The Mudcat Café TM
Thread #48495   Message #729998
Posted By: Art Thieme
14-Jun-02 - 12:53 PM
Thread Name: Lyr Req: Lakes of Pontchartrain - Irish Words
Subject: Lyr Add: LAKES OF PONTCHARTRAIN
I just posted to the earlier Ponchartrain thread thinking I was here at this one. That post relates to the Illinois version of LOP that I posted some of there.-----Please keep in mind that a major battle of the Civil War was fought at Cairo, Illinois. The guy could've been mustered out of the army there at the southern tip of Illinois where the Ohio River flows into the Mississippi River.---That is a strategic spot where control of the riverwas important for the North. It was way to cut off stuff from getting to the South. Even if he deserted after just "having had enough"-------it's a wonderful song that hits folks hard on the old nostalgia button. Once they know about it, they want to make it their own----and that's in the best aspects of the good old ORAL TRADITION. We in America had no "lords or ladies" supposedly, but we sure did sing about those--especially in the Appalachian hills. So take it for your own. That's pretty cool to my way o' thinking.

Hell, I'll just post it here too---might as well.(Please note "THE KIND CARESS" in the last verse. More was going on than meets the ear here. Check out the film Shakespeare In Love for a parallel love tale.

It was on the 3rd of January I bid Cairo town adieu,
Travelled down the river road my fortune to pursue,
No money in my pocket and no credit could I gain,
And my mind it turned with longing to the lakes of Ponchartrain.

I swung on board of an old boxcar just as the day did dawn,
I rode the rods from sun to sun and I lit down again,
And as the shades of eveninf fell the lowground I did gain,
And there I I met with a Creole girl on the shores of Ponchartrain.

I said, "My lovely Creole girl, my money does me no good,
If it were not for the alligators I'd sleep out in the woods,"
"You are welcome here kind stanger though our cottage is quite plain,
We never put a stranger out to the wilds of Ponchartrain."

She took me into her mother's house and she treated me right well,
Her hair hung down in ringlets and on her shoulders fell,
I tried to paint her beauty but alas it was in vain,
So handsome was my Creole girl by the shores of Ponchartrain.

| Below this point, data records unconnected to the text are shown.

Organism: Rattus norvegicus
Source: Enrichr library DrugMatrix
Set type: genes differentially expressed in rat or human cells and tissues after a compound
Resource: https://ntp.niehs.nih.gov/drugmatrix/

Up-regulated or higher (284):
Acaa2, Adora3, Aif1, Akap4, Akr1a1, Akr7a3, Alb, Alpk3, Anapc2, Anxa5, Ap2m1, Apoa1, Arf4, Arfgap3, Arl8b, Asic3, Asxl1, Tat, Atf3, Atp5mc1, Atp5mc3, Atp6ap2, Atp6v1c1, B3gnt7, Bag3,
Banf1, Bcap31, Bzw1, C1qbp, C1ql2, C4bpb, Canx, Capg, Capn15, Capn9, Cavin3, Ccdc47, Ccl11, Ccl2, Ccl6, Ccng1, Cd14, Cd44, Cd53, Cd63, Cd74, Cdh1, Cdh17, Cdv3l1, Cfl1,
Cltc, Copa, Copb2, Cp, Creb1, Creld2, Cstb, Ctsl, Cxcl16, Cxcl9, Cycs, Cyp1a1, Dapk1, Ddx24, Dennd5a, Dnajb9, Dnajc3, Dnase2b, Dnpep, Dusp2, Eef1b2, Eif2s1, Eif2s2, Eif3g, Emc10,
Etf1, Exosc4, Faap24, Fcgr3a, Fkbp11, Flna, Fth1, G6pc1, Gabarap, Gadd45a, Gars1, Gc, Gdi2, Ghdc, Glod5, Gmppa, Gnpnat1, Gpnmb, Hbs1l, Hck, Herpud1, Hikeshi, Hmga2, Hmgn1, Hp,
Hprt1, Hspa5, Hspa8, Hspb8, Ibsp, Ifrd1, Inhbe, Irak1, Irf7, Irf9, Isyna1, Itih3, Itpa, Katnbl1, Kcna2, Kdelr2, Pnp, Klrb1a, Lcn2, Ldha, Leng9, Lgals3, Lgals3bp, LOC100910973, LOC690768,
Lypla2, Lyz2, Manba, Manf, Map2k1, Med1, Mgat3, Mgst1, Mogs, Mrpl17, Mrps5, Myd88, Nme2, Npm1, Nptxr, Nupr1, Oas1k, Odc1, Orm1, Os9, Ostf1, P4hb, Pacc1, Papss1, Pcbp1,
Pck1, Pdia3, Pdia4, Perp, Pgam1, Pgap6, Pip5k1c, Pkd2, Pklr, Plac8, Pld2, Plpp5, Pola2, Popdc2, Ppa1, Ppp1ca, Ppp2cb, Prdx1, Prps1, Psma4, Psma5, Psma6, Psmb10, Psmb3, Psmb9,
Psmc1, Psmd4, Psme1, Psme2, Ptpn7, Rab5if, Rack1, Rai14, Rbbp7, Rbis, Rbm25l1, Rbm8a, Rexo2, RGD1309362, RGD1561181, Ripk3, Rnaset2, Rpl10, Rpl10a, Rpl23, Rpl32, Rpl39, Rpl6, Rps10, Rps11,
Rps15, Rps17, Rps19, Rps20, Rps3a, Rps5, Rps6, Rps8, Rpsa, Rrp7a, Rsad2, RT1-Da, RT1-DMb, S100a4, Sars1, Scn4a, Sdcbp, Sdf2l1, Sec11a, Sec11c, Sec22b, Sec23b, Serp1, Serpina3n, Serpini2,
Shfl, Shmt2, Skap2, Slc3a2, Slc4a1, Slc7a12, Smad5, Smim14, Snrpel1, Sod1, Sod2, Spcs3, Spon2, Spp1, Srm, Ssr1, Ssr2, Ssr3, Stk10, Sub1, Swi5, Tacr1, Tagln2, Tceal9, Tcp1,
Tes, Timm23, Tln2, Tmed10, Tmed2, Tmed9, Tmem147, Tmem205, Tmem50a, Tnf, Tprg1l, Tpt1, Tram1, Trnt1, Tubb5, Tusc3, Txn1, Tyrobp, Ube2b, Ube2l6, Ufsp2, Use1, Uso1, Usp18, Usp2,
Vdac3, Vim, Vmp1, Vps51, Ybx3, Yipf5, Ywhag, Ywhah, Zwint

Down-regulated or lower (316):
Aadac, Aadat, Abat, Abcb11, Abcc6, Abhd14b, Abi1, Acaa1b, Acadm, Acads, Acadvl, Acly, Acox1, Acsl1, Acsl4, Acss2, Acy1, Adh1c, Adtrp, Agt, Ahcy, Akr1c14, Akr1d1, Alad, Aldh3a2,
Aldh6a1, Amacr, Amfr, Ang, Ankrd13c, Aox1, Apcs, Apoa2, Apoc1, Apoe, Asgr1, Asgr2, Atp5f1a, Atp5f1d, Atp5mf, Avpr1a, Azgp1, Baat, Babam2, Bckdhb, Bola1, Bsg, C3, C4bpa, Ca3,
Carhsp1, Cbs, Cd302, Cdo1, Cela1, Ces1c, Ces1e, CES5, Cfi, Chpt1, Clpx, Cmbl, Col18a1, Comt, Copz1, Cox7b, Cpb2, Cpn1, Cpt1a, Creg1, Crot, Csad, Cth, Ctsf, Cxcl12,
Cyb5a, Cyp2a2, Cyp2c11, Cyp2c6, Cyp2e1, Cyp3a18, Cyp3a23-3a1, Cyp4f6, Cyp51, Cyp7a1, Dcxr, Ddc, Decr1, Dgat2, Dhrs3, Dhtkd1, Dio1, Uox, Dpyd, Dpys, Dram2, Ebp, Ebpl, Echdc1, Echdc2,
Echs1, Ehhadh, Ei24, Ephx1, Ephx2, Esd, Etfb, F10, Fabp1, Fabp7, Fads1, Fads2, Fah, Fahd2a, Fasn, Fbxo9, Fcgrt, Fcna, Fetub, Fgb, Fmo1, Fmo5, Ftcd, Furin, Gamt,
Gck, Gckr, Gjb1, Gjd2, Glul, Glyatl2, Gnmt, Grhpr, Gsta2, Gstm1, Gsta3, Gstt3, Haao, Hacd2, Hacl1, Hadh, Hal, Hand1, Hebp1, Hexa, Hmgcr, Hmgcs1, Hpn, Hrg, Hsd17b10, Hsd17b12,
Hsd17b6, HSD3B, Htra1, Iah1, Idi1, Igfbp3, Isca2, Itih4, Ivd, Khk, Klkb1, Kynu, Lactb2, Lamtor1, Lamtor4, Lcat, Ldhal1, Lhpp, Lipc, LOC302085, Lrp1, Ltap1, Luc7l2, Lypla1, Macrod1,
Map2k5, Masp2, Mat1a, Mcee, Mdh2, Mgat4b, Micos10, Mif, Mpc1, Mpdu1, Mpst, Mrpl16, Msmo1, Msrb1, Mtarc1, Mtarc2, Mtch2, Mvd, Mvk, Napa, Ndufa3, Ndufb10, Ndufb5, Ndufb7, Ndufb8,
Ndufs7, Ndufv2, Nfe2l2, Nipsnap1, Nit2, Nlgn2, Nme3, Nr1h3, Nr1h4, Nrep, Nsdhl, Ntmt1, Nudt4, Osgin1, Otc, Pabir1, Pah, Pbld1, Pccb, Pebp1, Pecr, Pemt, Pgrmc1, Phb2, Pigl,
Pigr, Pkdcc, Plaat3, Plbd2, Plg, Pmvk, Pop5, Ppdpf, Ppp1r3c, Prdx4, Proc, Prodh2, Prph, Psma2, Psmg1, Pxmp2, Pxmp4, Rab17, Rab29, Rarres2, Rbp1, Rdh11, Retsat, RGD1564906, RGD1565157,
Rida, Rita1, Rnase4, Rnf128, Rnls, Rpl12, Samm50, Sar1b, Sc5d, Scp2, Sdc2, Sdhd, Selenbp1, Sephs2, Serpina11, Serpina3c, Serpina3m, Serpind1, Sert1, Sigmar1, Slc19a2, Slc22a1, Slc22a18, Slc22a7, Slc25a25,
Slc27a2, Slc38a3, Slc66a2, Slc6a13, Slco2b1, Snrnp25, Sparc, Spp2, Srd5a1, Ssna1, St3gal6, Stard10, Stmp1, Suclg1, Sult1a1, SULT1C1, Sult2a1, Tars1, Tbca, Timm10, Timm8a1, Tmed7, Tmem14c, Tmem150a, Tmem176a,
Tmem256, Tmem53, Tmem97, Trap1, Tsc22d1, Tsku, Tst, Txndc15, Ugp2, UGT1A6, Ugt2b15, Upb1, Vkorc1, Wbp1l, Zfp36l1

Set: Carbon Tetrachloride-1175 mg/kg in Corn Oil-Rat-Liver-1d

I asked her if she would marry me and she said that it never could be,
She said that she had a lover dear and he was out to sea,
She said that she had a lover dear and there/true she would remain,
'til he returned to to claim his bride on the shores of Ponchartrain.

So it's here's to you my Creole girl who I ne'er shall see no more,
I'll ne'er forget your kind caress in that cottage by the shore,
And at each social gathering a flowing bowl I'll drain,
And I'll drink a health to the Creole girl by the shores/lakes of Ponchartrain.